En Ternopil, une commission médicale démantelée pour avoir vendu quelque 1 000 faux certificats d'exemption de mobilisation
Les forces de l'ordre de la région de Ternopil, en Ukraine, ont démantelé un réseau organisé autour de la commission médico-consultative d'un hôpital de district. Entre 2024 et 2026, les médecins auraient délivré environ 1 000 conclusions médicales falsifiées, vendues entre 6 000 et 12 000 dollars pièce, permettant à des hommes d'obtenir des exemptions de mobilisation. Quatre médecins et deux intermédiaires ont été informés des charges retenues contre eux.
L'essentiel
- Démantèlement dans la région de Ternopil d'une commission médico-consultative (LKK) d'un hôpital de district pour falsification en série de certificats médicaux
- Le schéma a fonctionné de 2024 à 2026, avec environ 1 000 conclusions falsifiées émises sur la période
- Chaque document était vendu entre 6 000 et 12 000 dollars
- Quatre médecins et deux intermédiaires ont été informés des charges : obstruction aux activités légales des Forces armées ukrainiennes, faux officiel et, pour le chef de la LKK, aide au passage illégal de la frontière
- Les faux certificats concernaient l'état de santé de proches de conscrits et la nécessité de soins constants par un tiers, motifs ouvrant droit à un report de mobilisation
- Le Bureau du procureur général a publié l'information le jeudi 17 septembre
- L'enquête vérifie l'implication éventuelle d'autres personnes, dont des employés de l'hôpital et des responsables d'autres institutions
Pourquoi c’est important
Avec près de 1 000 conclusions falsifiées émises sur environ deux ans et la totalité d'une commission médico-consultative d'hôpital de district mise en cause, l'affaire dépasse le cas individuel et met en lumière une corruption systémique portant atteinte au système de mobilisation ukrainien. Les prix pratiqués — de 6 000 à 12 000 dollars par document — révèlent une véritable activité commerciale. Surtout, le chef de la LKK est également poursuivi pour avoir facilité le passage illégal de la frontière à des conscrits, ce qui montre que le réseau ne se limitait pas à la production de paperwork, mais organisait aussi la sortie du territoire.
Ce qui s’est passé
Les forces de l'ordre de la région de Ternopil ont mis au jour un système de falsification organisé au sein de la commission médico-consultative (LKK) d'un hôpital de district.
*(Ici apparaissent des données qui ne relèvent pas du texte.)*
GO term: gamma-glutamyl carboxylase activity
Species: Macaca mulatta
Database: Gene Ontology annotations
Description: Catalysis of the reaction: peptidyl-glutamate + reduced vitamin K + CO2 + O2 = peptidyl-gamma-carboxyglutamate + vitamin K epoxide.
Identifier: GO:0008488
Parent terms: is a carboxy-lyase activity
Aspect: molecular function
Evidence codes: IBA biological aspect of ancestor; IEA electronic annotation

Genes annotated directly (1):
- GGCX (gamma-glutamyl carboxylase): enables, IBA; IEA
# Fecal Incontinence

Organism: Homo sapiens
Source: Harmonizome dataset DisGeNET Gene-Disease Associations
Set type: disease
Association: gene-disease associations curated from genetic association studies
Measurement: genetic association by data aggregation from genome-wide association and other genetic association studies

Genes (60):
AMBP, PLP1, TBCD, SGSH, ACHE, PAEP, ARSA, SLC6A8, VANGL1, RYBP, TBX1, HGSNAT, DNMT3B, CALCR, COMT, CREB3L1, AKR1A1, SPG11, ADGRB2, ARVCF, NAGLU, SEC24C, PSAP, SCN4A, MAPK1,
B2M, LRIG2, KMT2A, GP1BB, UFD1, CRKL, ISL1, ATP13A2, SALL1, SLC9A6, C19orf12, HPSE2, RTN2, FA2H, RREB1, TP63, IRF2BPL, NOP56, VCP, ZFYVE26, USP7, FMR1, SLC16A2, ARMC9, GATAD2B,
DSTYK, DACT1, FUZ, SCN8A, FLVCR1, JMJD1C, BCR, HIRA, CALR, ABCD1

Link: https://www.disgenet.org/browser/0/1/0/C0015732
# cytoplasmic exosome (RNase complex) (GO:0000177)

Organism: Drosophila melanogaster
Source: FlyEnrichr library GO Cellular Component 2018
Set type: genes annotated to a Gene Ontology cellular component

Genes (10):
Rrp46, Mtr3, Rrp42, Rrp40, Dis3, Suv3, Rrp4, Rrp45, Ski6, Dis3l2
Kinome_630
Homo sapiens, DSigDB

Evidence: kinase inhibitor profiling, Roche panel

Targets (1):
- AURKB (aurora kinase B): Ki 7.94328 nM
hsa-miR-3148
Homo sapiens, Harmonizome dataset TargetScan Predicted Conserved microRNA Targets

Link: http://www.targetscan.org/cgi-bin/targetscan/vert_70/targetscan.cgi?mirg=hsa-miR-3148
Set type: microRNA
Association: target gene-microRNA associations predicted using conserved miRNA seed sequences
Measurement: association by computational motif search

Genes (1080):
ASXL2, OTOP2, INPP1, MAP6, TEX15, CCDC183, CDH13, TWNK, RHOT1, DLL1, IGSF11, UBR5, INPP5E, RHOA, RAC1, B3GNT5, CNOT6L, COPZ1, CRK, AKAP19, TACC1, LBH, GABRA4, PPP4R3B, RAP2C,
OSBP, ZEB2, DYRK1A, WDR82, VIP, RAB11A, OST4, ARID4B, SLC11A2, ORC2, BARX1, ABCB10, PAF1, PPP2R2C, COMMD6, PRRC2C, RNF144B, SYT7, SLC4A5, SLC4A4, LRP3, WAPL, POF1B, FNDC4, FBXO32,
MORC3, GRIA3, UBIAD1, GALNT13, ANGEL1, GNB2, GALNT2, COL15A1, CPSF7, WSB2, PRKAB2, VSTM2A, POPDC1, HLF, VIM, RUNX2, ZNF512B, CASZ1, JADE1, ZC3H12D, CDKN2AIP, TGFA, DHX9, H3-3A, PRUNE1,
SHISA6, POFUT2, NRG3, IRX5, ACADM, ADAMTS17, VASH2, NR2F2, EFNB2, SLC39A10, ENSA, TMEM63B, TRAM2, PGAM1, MED13, ESX1, DCUN1D5, ADAMTS1, SLC6A8, GCLM, ATP6V1A, ELAVL4, PTPRB, CCNT2, ST3GAL4,
SATB2, CEP85L, FOXF1, CHCHD3, NRP2, YWHAG, ARL3, MTPN, SORCS2, GABRB1, RSBN1, BAIAP2, PIAS1, MAFF, LUZP6, UBE2B, TASOR2, C12orf76, PCDH9, SENP6, SLC25A43, MMS22L, MBL2, ARNT, GPR83,
GTF2IRD1, KYAT3, ZNF655, AFF4, TSLIG3B, HNRNPK, TMEM108, GXYLT1, GRIK2, WDR26, GPD1, GALK2, CCDC71L, INTS6, MSI1, SIKE1, DEUP1, PPARGC1B, ZRANB1, SMARCA2, TFEC, COG2, CLSTN1, ADPRH, CCDC88C,
CALR, COX7A2L, SUPT16H, C3orf70, MAP4K4, RBFOX2, RTP1, SMAD4, ARRDC3, WNK1, APLF, WTAP, OBI1, ZCCHC2, ENPP3, NUCLEOLIN, GMEB2, ARL5B, NPNT, HACD1, TRIOBP, PRKAR2B, RSF1, SEC14L1, JAK2,
RARB, HDAC9, ATXN10, PAIP1, NQO1, LMO7, RAD23B, PTPRA, ENY2, GLI2, ALKBH5, KAT6A, SPRY2, ARID1A, KRIT1, RAB29, AAR2, CCDC6, ZNF470, NUP133, ZNF395, GRM3, SLC10A2, BTF3L4, SDK2,
CCDC39, DDOST, TLK2, PLEKHB2, IPCEF1, PDIA6, RNF11, IDH3A, TVP23B, MIP, PPM1D, FASTKD2, HPS5, ADAM12, NT5DC1, TMEM65, UNC119B, HOXB3, CDK12, WWC3, CHL1, MEF2A, ATXN1, CASP2, PRKCE,
BAZ2B, GREB1, CLDN22, IL16, GPHN, PAN3, TIA1, CPEB4, PTPN14, SLC17A5, YBX2, ZC3H12C, WDR43, PLAA, GSK3B, KDM5B, ZFAND6, PNISR, RNF44, COL19A1, COL1A1, CALCR, CAPRIN1, SEPHS1, CAMKK2,
RTN1, YBX3, MAPK6, OTUD7B, HDAC2, TM9SF4, TSPAN31, CALML4, FAM120C, RCC2, RP1, MAP3K2, NWD2, GPD1L, SRP14, PALM2AKAP2, COG6, PPP1CB, NFASC, GCNT2, IGF1, PACC1, MPV17L, FOXO1, NEDD4L,
SPAG9, ZBTB39, ZBTB34, CSNK1E, ATF1, ANKRD10, NT5C2, KMT2A, CDH1, STK24, LENG1, LENG8, ADAM19, OPTN, IFRD1, MALT1, NAP1L4, FUNDC2, TET3, NAPG, RCHY1, LMAN1, COL4A4, S100PBP, LRBA,
RNF144A, KCND2, ZNF521, TMOD3, MCL1, KLHL15, PRUNE2, TEAD1, HNRNPU, POC1B-GALNT4, DUS4L, DLG4, GALNT4, FXYD7, TOMM20, TMEM132C, NEMF, ACTR2, SMIM8, VAMP7, LARS1, C5orf63, BCAP29, TRIP12, CCND2,
LINC02874, ZNF76, CALM3, ARHGAP44, SPRYD3, RILPL1, SELENOP, B4GALT4, RAB8A, VPS37A, GHRH, GOLGA7B, APOLD1, SH3BP4, CEP85, TMEM106B, KRAS, PAQR3, TMX3, PBX2, SOX6, KLF12, ADORA2A, BMPR1B, CALM2,
LPCAT1, MPHOSPH8, ELAPOR2, STAMBP, KLHL6, GDPD1, IQSEC2, SEC16A, HOXB8, TXNDC16, AGFG1, LGI1, PCGF2, WTIP, SOX9, SERPINH1, PAK2, HOXC9, TMEM230, FAM107B, KLHL14, TLNRD1, CDH2, CDC27, ATP8B1,
PPP2R3A, SCN5A, CACNA1A, TANC1, RALGPS1, MRS2, TBX4, IL1R1, CTDSPL2, NAALADL2, RFX1, SOWAHA, CYP7A1, ZFP36L1, KDM6A, OSBPL9, SART1, PPIL1, FNBP1, TMEM144, MED13L, MIER1, RMI2, RAPGEF5, SPAST,
HAPSTR1, NAXD, CTLA4, CUX2, SIPA1L3, STAG1, MED1, ILRUN, UVRAG, KALRN, NIPA1, PODXL, ZYX, SAMD9L, PCSK7, RAPGEF2, LRAT, BCLAF3, CMTM6, SSU72, ARID5B, CDKN1B, MAGED1, PKP1, GOSR1,
HOXC10, SNAP91, SRCIN1, ZFHX4, DCX, SMARCC1, DOCK8, PCM1, WDR48, ASAP2, CTNND1, C8orf44-SGK3, TSHZ1, DTNA, SGK3, CORO1C, SBNO1, ZDHHC5, RBM14, RNF13, FYN, ABHD10, DNAL1, THBS1, VGLL4,
PHOX2B, LPAR1, AP3M1, JMJD1C, MSL1, SEMA6A, IRF6, BTRC, FBXO21, PAPOLG, C9orf40, STX11, YIPF5, MKNK1, ARHGAP26, DIDO1, NPTX2, MFAP3, HOXC11, SMPD3, MEIS1, SKIL, DPH5, OAZ2, GABRE,
KPNA1, IGDCC4, NRSN1, CISD2, PTCHD1, FOS, HOOK3, PRKD3, MAN1A1, SAYSD1, DCAF17, EIF2S1, TENM3, KDM5A, MID1, MFAP1, CCBE1, SLCO3A1, TAB2, MTMR7, TAF11, ATP7A, ETS1, MMP2, SETD7,
MYO1D, CAMK1D, RAP2B, BCAR1, ORC1, SEZ6L, NR1D2, PCNT, ABI1, FAM76A, SAFB2, SCD, VAMP2, LRRTM2, RYR3, MOSPD3, SNX27, VBP1, FAM133B, PDS5A, CALM1, SYNCRIP, PGK1, NIPBL, CLRN1,
BAG5, KCNJ13, MXD1, HNRNPUL2, PIEZO2, FBRS, EIF5B, DCUN1D2, OSBPL3, CRACDL, TMT1A, NFE2L1, RANBP9, HDGFL3, EPHA8, APAF1, ICMT, PHC1, EEF1AKMT2, CDC73, ATG14, UTP15, TANC2, GIGYF2, MYO5A,
SH3KBP1, ANKRD50, CTCF, LIMCH1, TAF1, XPR1, SPICE1, DNMT3B, WDR33, MYH10, CSK, ADAM10, BRWD3, ELF5, DPF3, KRTDAP, SCYL3, RERE, RAB3GAP2, NECTIN1, CD59, FLVCR1, LMLN, DDR1, RAB14,
HMGXB3, AP1B1, SCRT2, PARVA, EIF4E, KLHL18, SAMD7, GRIN3A, PREP, ADNP2, MAGEF1, AGO4, REEP3, TRAF6, ZC4H2, RAD51, UBE2W, BORCS7, CAMK1, SNX25, KCNG3, PAPOLB, SLC38A1, MAP7, RPS6KB1,
MBOAT2, MGAT2, SPTLC2, CREB5, CEP41, LINC02694, CISD3, GPR85, NCOA1, BCORL1, UBE2G1, HTR1F, CTBP2, PEDS1-UBE2V1, ANKRD44, FBXW7, TNFAIP1, UBE2V1, LMO3, MATR3, RNF150, CDK9, EDC4, LSAMP, AFF3,
UPF1, NOG, SMARCE1, COXFA4, RANBP2, DLGAP2, GGA1, TRAPPC13, RBFOX1, FIGNL2, FRMPD4, SCLT1, SGO1, TRIQK, RYBP, ZNF831, ACTN2, LDLRAD3, KDM7A, KPNA6, MAP3K21, ARMC1, SS18, EPC2, GLUD1,
N4BP2, FMNL3, RNF10, SRSF6, RALBP1, HIPK2, AMPD3, RPAP3, COQ8A, LIN7C, ST6GAL2, TMCC1, FBXO36, CCNY, FAM199X, TENM4, IKZF2, CX3CL1, TENT4B, SLC25A12, MYO6, METTL8, PELI2, ADCY6, ZYG11B,
DCLK2, TIGAR, LRRFIP1, F13A1, LPP, YY1, RPS6KA3, ZNF507, CLDN7, DMXL2, SOAT1, MEIS2, LRRC32, STN1, YOD1, SPOCK1, ARHGAP5, STRN4, VMA12, ACSL5, LTN1, ATP6V0A2, SSH1, MFAP3L, PPP3R1,
INHBE, SNRPN, GSPT1, ZBTB18, ATG7, TMEM164, UTY, MYLK, UBE2Q1, KCNE4, PPFIA1, MAF, IFT70A, SCD5, LMOD1, STMP1, HEATR1, MEX3A, HSP90AA1, XRRA1, FUT9, PPP1R2, TTC39C, STIM2, EGR3,
PPP1R14B, KLHDC10, EMX1, FRS2, USP32, ZC3H4, SLC16A1, ENAH, YWHAQ, EFHD2, TMEM154, C5orf46, SLC16A2, PTP4A1, HNF1B, ERGIC1, RABGEF1, ZNRF2, CAMSAP2, ZSCAN23, TOX, DPY19L1, USP6, EPB41L1, GLTP,
ARHGEF26, CIC, MEF2C, TCF7L2, MTDH, GPCPD1, GK5, GTF2H5, NRP1, PHF8, NMT1, ZNF134, TRPM7, IKZF4, PBX1, ZNF236, IGLON5, ACSL6, STX16, FUBP1, C5orf22, UBE2D1, GLIS3, HP1BP3, PLAGL1,
ELAVL2, SLC12A2, TRAPPC8, ELK1, PAX6, PKNOX2, CWC25, AMER1, NFKBID, ONECUT2, NUDT21, KLHL28, GDNF, NEBL, TRABD2B, IPO5, BCR, HYCC2, SLC30A4, MACF1, OSBPL8, RIMBP2, MN1, ABHD13, SPCS2,
MSRB3, PLEKHM1, TGFBR3, YTHDF3, ARMC8, HNRNPC, HSPA13, ANKH, ANK3, ANKRD12, DCAF5, KLHL8, TFAP2B, EFNA5, E2F3, TNFRSF19, RLIM, PPP3CA, FAM168B, DCAF11, TCF12, BSN, SLC30A6, UBN2, FAT3,
FAM91A1, IGF2BP1, COPA, SPRY3, SPART, TMEM185B, POLR1D, TNKS, H1-0, BTG1, IP6K2, NAA50, SORCS1, TMEM267, APC, DHX33, NOL6, RNF41, ATG12, OSGIN2, SLC2A4RG, NHLRC3, RASAL2, WDR41, TLL2,
DCAF16, ETV6, NRAS, KLF13, NPEPPS, GTPBP1, GABPA, TNRC6C, APBB2, TM9SF3, GPR155, SLC16A12, MYT1L, SRSF1, SNRK, ZBTB7C, WWP2, EREG, ETS2, PRKAR1A, RETREG2, STRIP2, FANCF, HNRNPA2B1, SSR3,
TPM4, ESRRG, MEGF9, POLR2M, CREBBP, KCNMA1, RORA, CBFA2T2, NFAT5, ALCAM, DCUN1D4, SHANK2, RPRD1A, MMP16, PITPNM3, SRSF3, AGPS, SYNPO, CBL, SHB, SH3PXD2A, SMARCA5, PPM1F, FOXK2, ZDHHC3,
TRAK2, MARCKS, SDC1, NKD1, CLCN5, GNAI3, POU2F2, OXSR1, CSRNP2, DLG2, SYS1, SCAI, PRDM16, ERLIN2, C1orf21, SNTB2, EPM2AIP1, SPRED1, TSPAN33, FGF12, XIAP, RXRA, BCAT1, PLAGL2, CUL3,
MRPL30, THRB, ERG, LRATD1, PIP4K2C, USP22, MYCL, KAZN, SOX4, CDS2, MCUR1, SEC62, BCL11A, MAP2, SENP1, NAA15, CCSER2, ZCCHC3, NEURL4, ZFP91, ZMIZ2, PAG1, HSPB7, WNT5A, NUAK1,
AAK1, RC3H1, DESI2, CACNG2, LPIN2, SETBP1, ZBTB8B, TRAPPC10, GAB1, H2AJ, GATC, PRTG, ATXN7, GAN, NUP50, VMA21, WIPF2, SPPL3, FOXN3, RIMKLA, ZDHHC21, RPP30, SAMD12, CDC42BPA, SYNJ2BP,
GFRA1, NCMAP, PLEKHA8, BCL2L11, ANTXR1, EBF1, MICAL3, NHLRC2, USP46, LDB3, PCDH17, UBFD1, XPO4, PEX26, PSD3, CELF2, VSIG10, CLMN, SLC23A2, SLC11A1, SLC24A4, GATAD2B, KSR2, UCHL5, GFPT1,
OSBPL6, TVP23C, NPAS3, NFATC3, STYX, ATRNL1, CREB3L2, CCDC25, UGGT1, AGFG2, PLEKHM3, CDKL2, NACC2, NUCKS1, NTN1, CLHC1, MDM4, PDCD6IP, CPLX2, ARHGAP28, ZNF710, DICER1, ZMYM2, FOXP4, PIK3C2A,
IGF1R, UBN1, TMOD2, NFIA, SLITRK1, TMEM215, TET2, RBBP4, EEF2K, TBC1D30, SMIM12, ZKSCAN1, FNBP1L, RNF169, FOXN2, NDFIP2, SLC7A2, TMEM26, DNM3, MTMR6, ATP2B2, NFIX, TBC1D15, PHLDA1, ERC1,
CALN1, PTPRT, BCLAF1, SLC25A53, PPARGC1A, ASPNAT, TSPYL1, ZNRF3, NOL4L, B4GALT5, ANKRD40, TP53INP1, CACNA1C, REPS2, CREBRF, RAB27B, FOXP2, DLG3, SH3BGRL2, SYT14, CPEB2, MYLK4, SCN3B, TMED10, LONRF2,
GNG12, PCGF3, AKT2, SCN2B, VGLL3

Le chef de cette commission a impliqué trois autres médecins de la LKK ainsi que deux intermédiaires, qui recrutaient des « clients » dans leur entourage. Entre 2024 et 2026, les médecins ont rédigé des conclusions contenant de fausses informations sur l'état de santé de proches de conscrits et sur la nécessité de soins constants par un tiers, afin de permettre à des hommes d'obtenir un report de mobilisation. Le tarif par dossier se situait entre 6 000 et 12 000 dollars, et environ 1 000 conclusions de ce type ont été émises sur la période. Des perquisitions aux domiciles et lieux de travail des médecins et des intermédiaires ont permis de saisir de la documentation médicale, des téléphones portables et d'autres pièces. Quatre médecins ont été informés de soupçons pour obstruction aux activités légales des Forces armées ukrainiennes et faux en écriture publique commis en concertation préalable par un groupe (article 114-1 §1, article 28 §2, article 366 §1 du Code pénal ukrainien). Le chef de la LKK fait également l'objet de poursuites pour avoir facilité le passage illégal de conscrits à travers la frontière de l'État (article 332 §2). Un intermédiaire est poursuivi sur la base de l'article 114-1 §1 ; le second, notifié par contumace, est poursuivi pour trafic d'influence (article 369-2 §3). Un tribunal a déjà choisi des mesures préventives pour les quatre médecins et l'un des intermédiaires. L'enquête se poursuit pour établir l'implication éventuelle d'autres personnes, dont des employés de l'hôpital et des responsables d'autres institutions de l'État.
Ce qu’en disent les sources ukrainiennes
Les trois sources ukrainiennes présentent l'affaire comme un succès des forces de l'ordre contre une corruption systémique qui fragilise la mobilisation. Le Bureau du procureur général et le parquet régional de Ternopil sont cités comme sources autoritatives. La couverture met l'accent sur les poursuites pénales, l'ampleur présumée du système de falsification et le rôle des intermédiaires dans le recrutement des clients.
Contexte
En Ukraine, les commissions médico-consultatives (LKK) rendent des avis qui peuvent ouvrir droit à un report de mobilisation, notamment lorsqu'un homme doit s'occuper d'un proche malade. L'obstruction aux activités légales des Forces armées ukrainiennes (article 114-1) est une infraction introduite en temps de guerre et passible de peines lourdes.